Nouveautés 2019 – France Télécom "Les blessures humaines ont été nombreuses"

By | 22 mai 2019

Commentaires glaçants. Au début de la troisième semaine du procès de France Télécom, le témoignage de l'avocat de Monique Fraysse-Guiglin brossait un tableau apocalyptique de la nouvelle souffrance de la société, supprimant 22 000 emplois de 2006 à 2009. Le médecin revient dans le temps à travers le récit qui s'étend du tribunal pénal de Paris. En 1994, il s'est rendu chez l'opérateur de Grenoble (Isère), qui a vu "un être inhumain qui n'aurait jamais pensé à France Télécom". Depuis 2007, la machine est en concurrence. Alors que «la réorganisation des services, l'étiquetage, la mobilité forcée» augmentent, le médecin note que nous faisons de notre mieux pour déstabiliser nos employés. Au milieu de l'année, se développent "les syndromes anxiolytique-dépressifs, les troubles du sommeil, les addictions, … les syndromes anxiolytique-dépressifs, les consultations spontanées.

Visages traumatisés par des examens forcés

Les prénoms des personnes en conflit avec le plan apparaissent, essentiels pour la statistique des chiffres sur lesquels les anciens dirigeants et les prévenus préfèrent se mettre en refuge. Monique Fraysse-Guiglini se souvient des visages paralysés dans son bureau, traumatisés par des examens forcés. Daniel a annoncé que sa position avait changé au téléphone. Abasourdi, il ne se souvient pas comment il est rentré à la maison. Un autre employé s'égare devant son manager pour s'étouffer. "Cela vous donne une idée de la brutalité des annonces. (…) Les dirigeants étaient obsédés par le maintien des objectifs. Je l'utilisais aussi souvent que j'aurais pu économiser si je disais les employés. Il écrit à Georges, un agent souffrant de la maladie de Charcot (une pathologie neurodégénérative mortelle), pour l'empêcher de se transmettre. "Votre patron était en colère, il a tout fait pour le découvrir." "

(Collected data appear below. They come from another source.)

Familial rhabdoid tumor ORPHA:231108
Homo sapiens, Enrichr library Orphanet Augmented 2021

Set type: genes associated with a disease
Resource: http://www.orphadata.org/

Genes (100):
- ANKRD13B (ankyrin repeat domain 13B)
- AP3D1 (adaptor related protein complex 3 subunit delta 1)
- ATAD3A (ATPase family AAA domain containing 3A)
- BOP1 (BOP1 ribosomal biogenesis factor)
- CAD (carbamoyl-phosphate synthetase 2, aspartate transcarbamylase, and dihydroorotase)
- CARM1 (coactivator associated arginine methyltransferase 1)
- CBX2 (chromobox 2)
- CDH24 (cadherin 24)
- CDK16 (cyclin dependent kinase 16)
- CEP131 (centrosomal protein 131)
- CHAF1A (chromatin assembly factor 1 subunit A)
- CHERP (calcium homeostasis endoplasmic reticulum protein)
- CHTF18 (chromosome transmission fidelity factor 18)
- CIZ1 (CDKN1A interacting zinc finger protein 1)
- CPSF1 (cleavage and polyadenylation specific factor 1)
- CSNK1E (casein kinase 1 epsilon)
- DDX54 (DEAD-box helicase 54)
- DVL2 (dishevelled segment polarity protein 2)
- EEF2 (eukaryotic translation elongation factor 2)
- EHMT2 (euchromatic histone lysine methyltransferase 2)
- EIF4G1 (eukaryotic translation initiation factor 4 gamma 1)
- ERCC2 (ERCC excision repair 2, TFIIH core complex helicase subunit)
- FARSA (phenylalanyl-tRNA synthetase subunit alpha)
- FASN (fatty acid synthase)
- FBXL19 (F-box and leucine rich repeat protein 19)
- H2AX (H2A.X variant histone)
- HCFC1 (host cell factor C1)
- HMGA1 (high mobility group AT-hook 1)
- ILF3 (interleukin enhancer binding factor 3)
- INCENP (inner centromere protein)
- INTS1 (integrator complex subunit 1)
- KDM1A (lysine demethylase 1A)
- KHSRP (KH-type splicing regulatory protein)
- KLC2 (kinesin light chain 2)
- LIG1 (DNA ligase 1)
- LMNB2 (lamin B2)
- LONP1 (lon peptidase 1, mitochondrial)
- MAZ (MYC associated zinc finger protein)
- MCM2 (minichromosome maintenance complex component 2)
- MCM7 (minichromosome maintenance complex component 7)
- MED24 (mediator complex subunit 24)
- MEN1 (menin 1)
- MTA1 (metastasis associated 1)
- MYBBP1A (MYB binding protein 1a)
- NACC1 (nucleus accumbens associated 1)
- NOC2L (NOC2 like nucleolar associated transcriptional repressor)
- NT5DC2 (5'-nucleotidase domain containing 2)
- PARP1 (poly(ADP-ribose) polymerase 1)
- PELP1 (proline, glutamate and leucine rich protein 1)
- PES1 (pescadillo ribosomal biogenesis factor 1)
- PKMYT1 (protein kinase, membrane associated tyrosine/threonine 1)
- PLK1 (polo like kinase 1)
- POLD1 (DNA polymerase delta 1, catalytic subunit)
- PPP5C (protein phosphatase 5 catalytic subunit)
- PRKCSH (PRKCSH beta subunit of glucosidase II)
- PRMT1 (protein arginine methyltransferase 1)
- PRPF19 (pre-mRNA processing factor 19)
- PRRC2A (proline rich coiled-coil 2A)
- PSMD3 (proteasome 26S subunit, non-ATPase 3)
- PTBP1 (polypyrimidine tract binding protein 1)
- RABL6 (RAB, member RAS oncogene family like 6)
- RAC3 (Rac family small GTPase 3)
- RAD54L (RAD54 like)
- RAVER1 (ribonucleoprotein, PTB binding 1)
- RBM10 (RNA binding motif protein 10)
- RECQL4 (RecQ like helicase 4)
- SAFB (scaffold attachment factor B)
- SAMD1 (sterile alpha motif domain containing 1)
- SCRIB (scribble planar cell polarity protein)
- SETD1A (SET domain containing 1A, histone lysine methyltransferase)
- SF3A2 (splicing factor 3a subunit 2)
- SGTA (small glutamine rich tetratricopeptide repeat co-chaperone alpha)
- SMARCA4 (SWI/SNF related BAF chromatin remodeling complex subunit ATPase 4)
- SMARCB1 (SWI/SNF related BAF chromatin remodeling complex subunit B1)
- SMARCD1 (SWI/SNF related BAF chromatin remodeling complex subunit D1)
- SMPD4 (sphingomyelin phosphodiesterase 4)
- SNAPC4 (small nuclear RNA activating complex polypeptide 4)
- SNRPA (small nuclear ribonucleoprotein polypeptide A)
- SOX12 (SRY-box transcription factor 12)
- SPINDOC (spindlin interactor and repressor of chromatin binding)
- SREBF2 (sterol regulatory element binding transcription factor 2)
- SRRT (serrate, RNA effector molecule)
- SSRP1 (structure specific recognition protein 1)
- TCF3 (transcription factor 3)
- TEDC2 (tubulin epsilon and delta complex 2)
- TELO2 (telomere maintenance 2)
- THOP1 (thimet oligopeptidase 1)
- TMEM201 (transmembrane protein 201)
- TNPO2 (transportin 2)
- TOMM40 (translocase of outer mitochondrial membrane 40)
- TRAF7 (TNF receptor associated factor 7)
- TRIM28 (tripartite motif containing 28)
- TTLL12 (tubulin tyrosine ligase like 12)
- U2AF2 (U2 small nuclear RNA auxiliary factor 2)
- VARS1 (valyl-tRNA synthetase 1)
- WDR5 (WD repeat domain 5)
- WIZ (WIZ zinc finger)
- ZBTB12 (zinc finger and BTB domain containing 12)
- ZNF598 (zinc finger protein 598, E3 ubiquitin ligase)
- ZNF777 (zinc finger protein 777)
Transcription factor: ZBED9 (SCAN domain containing 3)
Species: Homo sapiens
Database: ChEA3 tissue library, innate immunity
Content: genes co-expressed with the factor in samples of this tissue

Co-expressed genes (300):
SLC6A15, JMY, EIF4A2, RSRC2, EFNA2, HINT3, SH3BGRL2, KIDINS220, EPHA4, RBM24, RAI2, TRA2A, HNRNPH3, HSPA12A, ARMH4, MATCAP2, ELAVL3, CCDC181, FUBP3, ZNF322, PREPL, TCEAL7, MEX3B, DNAJC6, CFAP210,
NPTX2, WDR47, SLC8A2, CDR1, TNKS, CDKL2, SCN8A, TNRC6C, HS6ST2, TMEM151B, KMT5B, RSF1, YLPM1, KDM5B, SMC3, PPP1R3F, RABGAP1, ZNF711, AC019097.7, CC2D2A, ZDBF2, UBFD1, PCDHA11, MLF1, CAMSAP3,
YWHAE, WDR19, FAM168B, AASS, PUM1, LRCH2, JAM3, AXIN2, KCTD8, IRS1, PNN, TACR3, PPIG, METAP2, YES1, ESF1, ZMYND11, RSPO2, FAM184A, SERINC1, PCDH17, ADAMTS20, ARHGAP39, USP31, PPFIA3,
KAT6A, TRPC1, OGA, LRP6, CADM2, YAP1, DYNLL2, IFT54, LSM14A, RCBTB1, UBE2O, ARHGAP12, EFNA3, CDK5R1, DTX3, FXR1, GPRASP2, ZNF300, RPE65, EDA2R, PEG3, SOCS7, ZRANB1, NSD3, PCDHA12,
TOX3, PARD3, FREM2, ATF7IP, IL17D, RUNDC3B, FAXC, UNC119B, KLHDC9, GKAP1, BOD1L1, NOL4, MAGI2, ZNRF3, WASF1, TSPYL4, TJP1, RRAGB, HNRNPDL, RUFY3, PCDHAC1, ZNF532, SNAP91, PYGO1, PRKAA2,
FAM171B, GPRASP3, FBXO11, NBEA, LCA5, YTHDC1, EN2, ZNF536, ELOVL4, DZIP1, CEP162, SEC63, RP11-618P17.4, TP53BP1, NR3C2, GREB1L, NKAPD1, TENM4, ARGLU1, CDC42BPA, PCDH10, PCDHA6, PCDHA7, NEK11, WNK3,
PCDH7, TEAD1, CDH10, PAFAH1B1, MYO5B, LMTK2, VWA3A, AKAP9, SREK1, SOX9, PDZRN3, PAX3, SETBP1, SYT16, CAND2, SCRN1, MRFAP1L1, RIMS4, FOXJ1, PCBP2, NALF2, LUC7L2, MID1, GALNT13, FSTL5,
XKR7, CACHD1, CFAP20, DACH1, SLC12A2, DLG3, RFX3, ODAD4, RALYL, MAL2, SPPL3, FAT4, NCKAP1, RIMS1, UNC5D, TRPC4, CLIP3, SULT4A1, TMEM47, DTNA, EPHA7, GUCY1A2, KAT6B, TMEM200C, FRMD3,
NUDT10, ATRX, MAGI1, MAP7D2, LRRC4C, PGM2L1, CLVS2, NCAM2, CXADR, ZFYVE9, LIPG, FAM117B, TMEM178B, PPP1R3C, ASXL3, WLS, MAPK8IP2, PRKCE, IRX5, UBE2QL1, ATRNL1, DLG5, BICD1, GRID1, CRISPLD1,
DLG2, MPDZ, CASK, CFDP1, RPRD1A, CUL3, HNRNPA3P6, CASD1, CIMAP3, SCN3A, NAP1L3, KCNT2, CDKN1B, KLF12, HNRNPH1, RP3-403A15.5, KIF5C, RUNDC3A, NYAP1, GSK3B, PAK3, KLHL23, DNALI1, PRICKLE2, MATR3,
TCEAL5, TARDBP, PRKCI, SPTBN1, UBE3A, FAT3, ZIM2, SAMD8, KCNJ4, TMEFF1, SV2A, PTPN21, EFNB2, GABRB3, FGF2, ZNF608, MBOAT2, MAGI3, GLI3, NUDT3, TRIM37, EPB41L4B, ANKRD50, TTLL7, SCN3B,
EPHA5, ILDR2, ARFGEF3, SRCIN1, IRX2, ZIC3, MARK1, SLC25A4, CAP2, GRIA3, TVP23C-CDRT4, CEBPG, HSPA4L, ZIC5, FBXO3, CLSTN1, KIF5A, RCN2, SMARCA1, PSD2, NUCLEOLIN, BSN, WNT3, TMEFF2, GPRASP1
Gm47410, Morf4l1, Plscr1, Gm5370, Gm24178, Gm29395, Slc9a9, Gk5, Copb2, ENSMUSG00000051074, Cep70, Gm38327, Gm28087, Armc8, Stag1, Ppp2r3a, Gm47416, Alas1, Gm33564, Dcaf1, Gm37612, Mapkapk3, Nprl2, Cyb561d2, Rassf1,
Uba7, Klhdc8b, Gm37284, Col7a1, Gm42432, Ptpn23, Nradd, Als2cl, Rp31-ps19, Gm39436, Pdcd6ip, ENSMUSG00000111398, Gm31410, Gm33460, Vill, Gorasp1, Ttc21a, Csrnp1, Snrk, Gm26797, Abhd5, Gm47136, Tcaim, Tmem42, Gm9856,
Gm49323, Sacm1l, ENSMUSG00000110834, Clcn5, Tfe3, Rpgr, Ddx3x, Fundc1, Wdr44, Prr32, Plac1, Fhl1, Irak1, Mir718, Mir5132, ENSMUSG00000015290, Slc10a3, F8, Fundc2, Rab39b, Gm25421, Gm14748, Dmd, Jpx, ENSMUSG00000099189,
Gm14860, ENSMUSG00000099287, Pgk1, Gm14857, Srpx2, Gla, Hnrnph2, ENSMUSG00000084645, Tsc22d3, ENSMUSG00000083379, Mbtps2, Eif1ax, Sh3kbp1, Nhs, Ctps2, ENSMUSG00000084689, Pir, Vegfd, Tceanc, Hccs, Vcpip1, Gm39590, ENSMUSG00000088916, Gm15818, Lactb2,
Pi15, Mir30a, Gm10222, Gm28439, Gm28437, Gm28438, Gm37077, Gm38157, Gm37127, Plekhb2, 1110002O04Rik, Uggt1, Lman2l, Tmem131, Unc50, Coa5, Tsga10, Lonrf2, Cnot11, Il1rl2, Il1rl1, AI597479, Tgfbrap1, ENSMUSG00000099576, Nck2,
Tex30, Ercc5, Gm5700, Gulp1, Col3a1, ENSMUSG00000105211, Gm38211, Gm37393, 9330175M20Rik, Myo1b, Gm31812, Inpp1, Asnsd1, Gm28551, Asdurf, Mir7681, Hecw2, Ccdc150, Sf3b1, Hspd1, Hspe1, Mob4, Maip1, Tyw5, Aox4,
Ndufb3, Hycc2, Gm55816, Gm973, ENSMUSG00000103821, Sumo1, Nbeal1, Rpl17-ps1, ENSMUSG00000085842, Eef1b2, Ndufs1, ENSMUSG00000098850, Cmklr2, Gm13754, ENSMUSG00000102140, Fzd5, Pikfyve, Gm28925, Lancl1, Gm37930, ENSMUSG00000101617, Gm28818, ENSMUSG00000094655, Xrcc5, Smarcal1,
Rufy4, Aamp, Pnkd, Cnot9, Zfp142, Bcs1l, ENSMUSG00000093155, Ttll4, Cyp27a1, Tuba4a, A630095N17Rik, Dnpep, Des, Obsl1, Inha, Epha4, Gm28386, Rhbdd1, Daw1, A630001G21Rik, Nucleolin, ENSMUSG00000073627, Gm29097, Atg16l1, Ugt1a7c,
Ugt1a6b, 1700067G17Rik, Ube2f, Scly, Twist2, Gm29100, Gm37600, Hdac4, Pask, Ppp1r7, Septin2, Hdlbp, Sept2, Bok, Macir, Gm29461, Zcchc2, Gm7160, Phlpp1, Gm20753, Vps4b, Dsel, Tsn, Nifk, Gm8321,
Ptpn4, Ddx18, Slc35f5, Nckap5, Dars1, Gm29427, Yod1, Mapkapk2, Eif2d, Gm28914, Rab29, Gm37676, Lemd1, Klhdc8a, Mybph, Tmem183a, Cyb5r1, Klhl12, Gm37935, Arl8a, Elf3, Timm17a, Ascl5, ENSMUSG00000088564, 4933436E23Rik,
Zbtb41, Uchl5, Ro60, Gm29170, Tpr, Odr4, Swt1, Trmt1l, Gm15479, Arpc5, Rgl1, Rgs8, Gm25336, Gm29282, Qsox1, Soat1, Gm37115, Gm37328, Gm38329, Cenpl, Dars2, 4930558K02Rik, Rpsa-ps1, Mettl18, Firrm,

En 2007, la direction a créé les cellules pour réduire l’inconfort. Monique Fraysse-Guiglini refuse de prendre part à ce qui est "une attaque délibérée contre l'éthique médicale". Au cours de cette période, France Télécom continue de tomber dans la crise. Entre 2008 et 2009, les consultations externes ont augmenté de 218 à 317. En 2010, à la demande de l'employé, la proportion de la médecine du travail était de 19%. "Très haut", dit-il. La même année, son collègue, le Dr Morel, démissionne enfin et condamne "l'adaptation au travail forcé".

Monique Fraysse-Guiglini et ses collègues appellent à plusieurs reprises Olivier Barberot, ancien directeur des ressources humaines, mais "ne prend aucune mesure". Un cadre ose répondre au médecin: "Mais le médecin, vous les écoutez trop. "" Vous apprendrez les cas de suicide des syndicats et de la presse, pas votre hiérarchie. "

Le processus de la parole brutale

Ces drames humains contrastent fortement avec bon nombre des accusations formulées par l'accusé, qui réduisent le personnel. Lundi, Didier Lombard, l'ancien PDG, n'avait toujours pas pris part à l'une de ses expulsions catastrophiques annoncée le 20 octobre 2006 à la Upper Leaders 'Association (Acsed). Celui qui a promis de faire les 22 000 départs de la "fenêtre ou de la porte" comme si pendant un moment ne connaissait pas cette expression, provoquant un rire contrarié dans la pièce. "Je me suis dit:" Ce n'est pas moi qui ai dit que ce n'était pas possible. "(…) C'est une phrase stupide, je suis désolé si cela a des conséquences négatives", commence-t-il avec un euphémisme embarrassant. Me Jean-Paul Teissonnière, avocat des parties civiles, revient sur le processus de brutalisation du discours, empêchant le discours susceptible d'empêcher les dirigeants. "Si tel est le cas, je suis désolé des effets secondaires que nous venons de décrire", déclare Didier Lombard, qui rejette les faits.